┌──

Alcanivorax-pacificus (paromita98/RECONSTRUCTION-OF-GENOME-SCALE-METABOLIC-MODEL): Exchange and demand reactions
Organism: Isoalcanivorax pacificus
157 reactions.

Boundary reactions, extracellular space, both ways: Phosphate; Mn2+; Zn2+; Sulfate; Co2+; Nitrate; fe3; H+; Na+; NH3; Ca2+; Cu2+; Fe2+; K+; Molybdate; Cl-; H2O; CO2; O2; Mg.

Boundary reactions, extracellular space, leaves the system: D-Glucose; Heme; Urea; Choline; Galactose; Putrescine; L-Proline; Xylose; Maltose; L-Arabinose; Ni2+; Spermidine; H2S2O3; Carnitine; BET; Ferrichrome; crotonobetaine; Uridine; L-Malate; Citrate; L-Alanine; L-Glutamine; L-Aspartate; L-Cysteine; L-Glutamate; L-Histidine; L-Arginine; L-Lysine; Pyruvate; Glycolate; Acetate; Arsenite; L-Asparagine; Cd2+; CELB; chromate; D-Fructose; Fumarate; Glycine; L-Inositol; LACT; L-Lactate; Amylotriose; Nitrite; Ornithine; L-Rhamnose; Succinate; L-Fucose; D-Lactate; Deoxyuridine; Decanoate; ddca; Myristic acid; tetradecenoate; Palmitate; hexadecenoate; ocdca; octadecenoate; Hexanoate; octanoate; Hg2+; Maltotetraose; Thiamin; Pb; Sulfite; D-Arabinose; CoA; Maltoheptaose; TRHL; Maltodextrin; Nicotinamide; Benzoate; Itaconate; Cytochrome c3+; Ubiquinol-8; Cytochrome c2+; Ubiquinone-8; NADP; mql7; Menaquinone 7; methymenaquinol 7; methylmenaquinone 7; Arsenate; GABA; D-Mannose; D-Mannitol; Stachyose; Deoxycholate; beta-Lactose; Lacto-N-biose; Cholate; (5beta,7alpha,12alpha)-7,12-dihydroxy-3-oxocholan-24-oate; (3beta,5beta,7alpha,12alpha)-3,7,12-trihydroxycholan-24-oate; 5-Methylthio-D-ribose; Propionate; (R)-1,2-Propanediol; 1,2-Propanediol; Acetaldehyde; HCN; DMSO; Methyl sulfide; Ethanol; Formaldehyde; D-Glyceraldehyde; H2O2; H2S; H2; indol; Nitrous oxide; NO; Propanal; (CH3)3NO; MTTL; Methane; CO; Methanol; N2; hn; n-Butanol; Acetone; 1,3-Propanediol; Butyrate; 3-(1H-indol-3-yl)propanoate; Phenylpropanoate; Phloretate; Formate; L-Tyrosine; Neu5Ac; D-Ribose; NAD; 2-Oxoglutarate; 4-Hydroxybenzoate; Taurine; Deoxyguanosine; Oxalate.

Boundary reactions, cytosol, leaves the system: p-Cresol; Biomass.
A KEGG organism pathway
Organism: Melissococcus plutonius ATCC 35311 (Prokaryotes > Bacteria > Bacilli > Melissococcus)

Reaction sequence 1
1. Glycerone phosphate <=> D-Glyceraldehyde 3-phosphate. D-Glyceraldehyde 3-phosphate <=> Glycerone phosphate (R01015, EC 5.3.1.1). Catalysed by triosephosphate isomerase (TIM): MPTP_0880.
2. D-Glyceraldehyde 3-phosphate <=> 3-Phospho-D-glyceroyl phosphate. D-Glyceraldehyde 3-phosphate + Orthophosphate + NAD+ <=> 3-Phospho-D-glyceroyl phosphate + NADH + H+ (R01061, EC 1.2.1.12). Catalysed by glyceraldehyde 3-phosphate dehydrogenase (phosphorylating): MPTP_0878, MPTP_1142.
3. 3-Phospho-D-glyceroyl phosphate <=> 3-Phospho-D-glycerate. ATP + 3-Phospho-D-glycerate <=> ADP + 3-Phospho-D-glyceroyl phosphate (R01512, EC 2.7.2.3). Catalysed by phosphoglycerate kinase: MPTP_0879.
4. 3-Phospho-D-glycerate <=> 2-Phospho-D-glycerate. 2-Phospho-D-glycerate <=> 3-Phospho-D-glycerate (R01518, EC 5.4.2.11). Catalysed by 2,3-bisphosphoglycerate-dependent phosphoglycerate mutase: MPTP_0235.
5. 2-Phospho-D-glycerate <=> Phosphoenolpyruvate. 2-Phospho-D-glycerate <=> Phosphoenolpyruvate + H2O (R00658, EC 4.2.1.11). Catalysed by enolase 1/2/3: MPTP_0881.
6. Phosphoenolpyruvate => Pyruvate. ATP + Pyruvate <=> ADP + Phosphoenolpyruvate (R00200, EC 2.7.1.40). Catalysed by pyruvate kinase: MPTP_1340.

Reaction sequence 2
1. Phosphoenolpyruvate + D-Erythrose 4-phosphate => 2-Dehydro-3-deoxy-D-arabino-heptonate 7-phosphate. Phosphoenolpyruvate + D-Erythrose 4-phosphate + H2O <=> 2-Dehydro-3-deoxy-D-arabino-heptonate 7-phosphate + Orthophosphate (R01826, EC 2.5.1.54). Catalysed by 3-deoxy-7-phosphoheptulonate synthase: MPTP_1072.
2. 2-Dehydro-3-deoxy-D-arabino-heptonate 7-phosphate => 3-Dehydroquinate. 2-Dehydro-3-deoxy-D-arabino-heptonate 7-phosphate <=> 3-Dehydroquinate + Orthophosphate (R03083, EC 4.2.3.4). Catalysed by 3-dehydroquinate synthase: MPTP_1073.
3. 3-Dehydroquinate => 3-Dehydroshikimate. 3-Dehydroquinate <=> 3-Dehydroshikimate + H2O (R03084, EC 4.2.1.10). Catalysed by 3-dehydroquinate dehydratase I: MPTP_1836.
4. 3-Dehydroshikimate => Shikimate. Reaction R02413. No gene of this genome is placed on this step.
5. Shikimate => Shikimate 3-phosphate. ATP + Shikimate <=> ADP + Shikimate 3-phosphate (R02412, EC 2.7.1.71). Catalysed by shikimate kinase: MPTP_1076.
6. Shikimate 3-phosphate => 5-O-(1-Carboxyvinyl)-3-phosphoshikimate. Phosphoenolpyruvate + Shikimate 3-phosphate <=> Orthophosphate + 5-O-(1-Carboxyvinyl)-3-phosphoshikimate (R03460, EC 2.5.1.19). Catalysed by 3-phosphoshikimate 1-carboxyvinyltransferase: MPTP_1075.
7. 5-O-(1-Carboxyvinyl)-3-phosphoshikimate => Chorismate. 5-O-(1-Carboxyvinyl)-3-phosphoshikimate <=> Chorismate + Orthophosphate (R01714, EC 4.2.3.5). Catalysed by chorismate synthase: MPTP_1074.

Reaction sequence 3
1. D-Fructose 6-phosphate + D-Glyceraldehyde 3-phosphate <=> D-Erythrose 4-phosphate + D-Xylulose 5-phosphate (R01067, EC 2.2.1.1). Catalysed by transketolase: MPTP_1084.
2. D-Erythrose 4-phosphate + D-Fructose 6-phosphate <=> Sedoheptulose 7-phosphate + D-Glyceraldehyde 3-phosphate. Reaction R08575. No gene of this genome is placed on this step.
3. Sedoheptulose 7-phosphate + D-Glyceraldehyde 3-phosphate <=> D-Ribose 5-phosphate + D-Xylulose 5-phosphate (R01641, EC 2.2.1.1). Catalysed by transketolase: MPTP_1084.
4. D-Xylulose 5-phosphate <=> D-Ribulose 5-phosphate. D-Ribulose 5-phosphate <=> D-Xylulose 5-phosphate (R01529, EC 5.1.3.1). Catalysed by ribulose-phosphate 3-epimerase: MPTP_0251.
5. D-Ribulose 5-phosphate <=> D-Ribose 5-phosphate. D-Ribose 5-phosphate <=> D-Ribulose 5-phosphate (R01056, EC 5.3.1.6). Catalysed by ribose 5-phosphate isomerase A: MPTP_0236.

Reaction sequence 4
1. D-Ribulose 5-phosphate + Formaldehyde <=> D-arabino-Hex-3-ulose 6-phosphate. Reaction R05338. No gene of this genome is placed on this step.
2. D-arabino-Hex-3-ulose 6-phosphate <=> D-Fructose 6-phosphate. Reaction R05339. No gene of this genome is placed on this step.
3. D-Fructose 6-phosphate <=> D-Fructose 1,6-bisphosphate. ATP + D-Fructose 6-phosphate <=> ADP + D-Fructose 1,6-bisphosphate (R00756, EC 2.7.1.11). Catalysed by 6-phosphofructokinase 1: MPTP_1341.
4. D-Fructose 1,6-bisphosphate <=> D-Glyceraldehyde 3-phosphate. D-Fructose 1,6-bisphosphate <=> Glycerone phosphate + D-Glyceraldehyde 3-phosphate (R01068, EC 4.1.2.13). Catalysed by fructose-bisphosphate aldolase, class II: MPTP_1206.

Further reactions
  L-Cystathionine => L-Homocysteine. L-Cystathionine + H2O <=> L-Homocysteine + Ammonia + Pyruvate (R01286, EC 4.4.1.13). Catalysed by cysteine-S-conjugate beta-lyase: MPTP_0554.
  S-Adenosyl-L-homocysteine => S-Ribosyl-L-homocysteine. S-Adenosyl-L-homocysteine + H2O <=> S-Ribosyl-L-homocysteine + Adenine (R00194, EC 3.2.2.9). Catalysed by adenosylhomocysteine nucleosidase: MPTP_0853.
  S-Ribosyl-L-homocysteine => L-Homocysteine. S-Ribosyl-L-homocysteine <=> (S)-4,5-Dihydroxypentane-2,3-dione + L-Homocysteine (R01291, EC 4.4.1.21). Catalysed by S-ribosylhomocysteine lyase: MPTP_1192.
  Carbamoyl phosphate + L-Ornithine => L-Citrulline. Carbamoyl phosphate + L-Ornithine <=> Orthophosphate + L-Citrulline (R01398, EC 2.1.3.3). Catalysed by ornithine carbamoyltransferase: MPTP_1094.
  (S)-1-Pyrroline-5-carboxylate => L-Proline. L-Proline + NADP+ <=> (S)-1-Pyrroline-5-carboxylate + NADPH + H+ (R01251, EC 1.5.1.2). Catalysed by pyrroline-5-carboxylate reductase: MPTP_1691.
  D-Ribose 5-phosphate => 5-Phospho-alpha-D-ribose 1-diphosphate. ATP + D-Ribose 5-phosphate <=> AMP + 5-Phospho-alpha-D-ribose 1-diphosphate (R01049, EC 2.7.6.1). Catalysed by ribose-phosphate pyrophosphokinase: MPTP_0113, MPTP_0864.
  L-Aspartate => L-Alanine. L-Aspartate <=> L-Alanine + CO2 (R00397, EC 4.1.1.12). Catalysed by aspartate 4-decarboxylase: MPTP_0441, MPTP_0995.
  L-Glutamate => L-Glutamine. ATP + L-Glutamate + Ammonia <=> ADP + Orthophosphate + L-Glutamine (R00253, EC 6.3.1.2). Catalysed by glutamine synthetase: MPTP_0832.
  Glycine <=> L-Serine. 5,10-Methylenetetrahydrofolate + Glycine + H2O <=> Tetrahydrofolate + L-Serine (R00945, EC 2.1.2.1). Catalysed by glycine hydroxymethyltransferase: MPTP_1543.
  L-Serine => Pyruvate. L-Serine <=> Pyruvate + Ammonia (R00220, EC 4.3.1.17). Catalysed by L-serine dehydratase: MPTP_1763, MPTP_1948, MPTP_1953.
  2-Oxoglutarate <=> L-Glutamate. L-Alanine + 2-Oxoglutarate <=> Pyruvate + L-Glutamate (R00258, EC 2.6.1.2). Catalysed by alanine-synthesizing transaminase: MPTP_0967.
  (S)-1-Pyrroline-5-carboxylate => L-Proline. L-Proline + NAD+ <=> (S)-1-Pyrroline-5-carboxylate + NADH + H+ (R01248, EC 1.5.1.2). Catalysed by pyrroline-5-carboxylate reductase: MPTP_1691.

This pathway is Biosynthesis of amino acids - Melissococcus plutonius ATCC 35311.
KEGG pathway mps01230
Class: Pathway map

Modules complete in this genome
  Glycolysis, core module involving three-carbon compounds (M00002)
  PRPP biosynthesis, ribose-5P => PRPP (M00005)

└──

> [WHAT TO DO] In the entries above, one line contains "2. 2-Dehydro-3-deoxy-D-arabino-heptonate 7-phosphate" and another contains "6. Shikimate 3-phosphate". Reproduce exactly those two lines and the lines between them, nothing else.

> [OUTPUT OF THE EXERCISE]
2. 2-Dehydro-3-deoxy-D-arabino-heptonate 7-phosphate => 3-Dehydroquinate. 2-Dehydro-3-deoxy-D-arabino-heptonate 7-phosphate <=> 3-Dehydroquinate + Orthophosphate (R03083, EC 4.2.3.4). Catalysed by 3-dehydroquinate synthase: MPTP_1073.
3. 3-Dehydroquinate => 3-Dehydroshikimate. 3-Dehydroquinate <=> 3-Dehydroshikimate + H2O (R03084, EC 4.2.1.10). Catalysed by 3-dehydroquinate dehydratase I: MPTP_1836.
4. 3-Dehydroshikimate => Shikimate. Reaction R02413. No gene of this genome is placed on this step.
5. Shikimate => Shikimate 3-phosphate. ATP + Shikimate <=> ADP + Shikimate 3-phosphate (R02412, EC 2.7.1.71). Catalysed by shikimate kinase: MPTP_1076.
6. Shikimate 3-phosphate => 5-O-(1-Carboxyvinyl)-3-phosphoshikimate. Phosphoenolpyruvate + Shikimate 3-phosphate <=> Orthophosphate + 5-O-(1-Carboxyvinyl)-3-phosphoshikimate (R03460, EC 2.5.1.19). Catalysed by 3-phosphoshikimate 1-carboxyvinyltransferase: MPTP_1075.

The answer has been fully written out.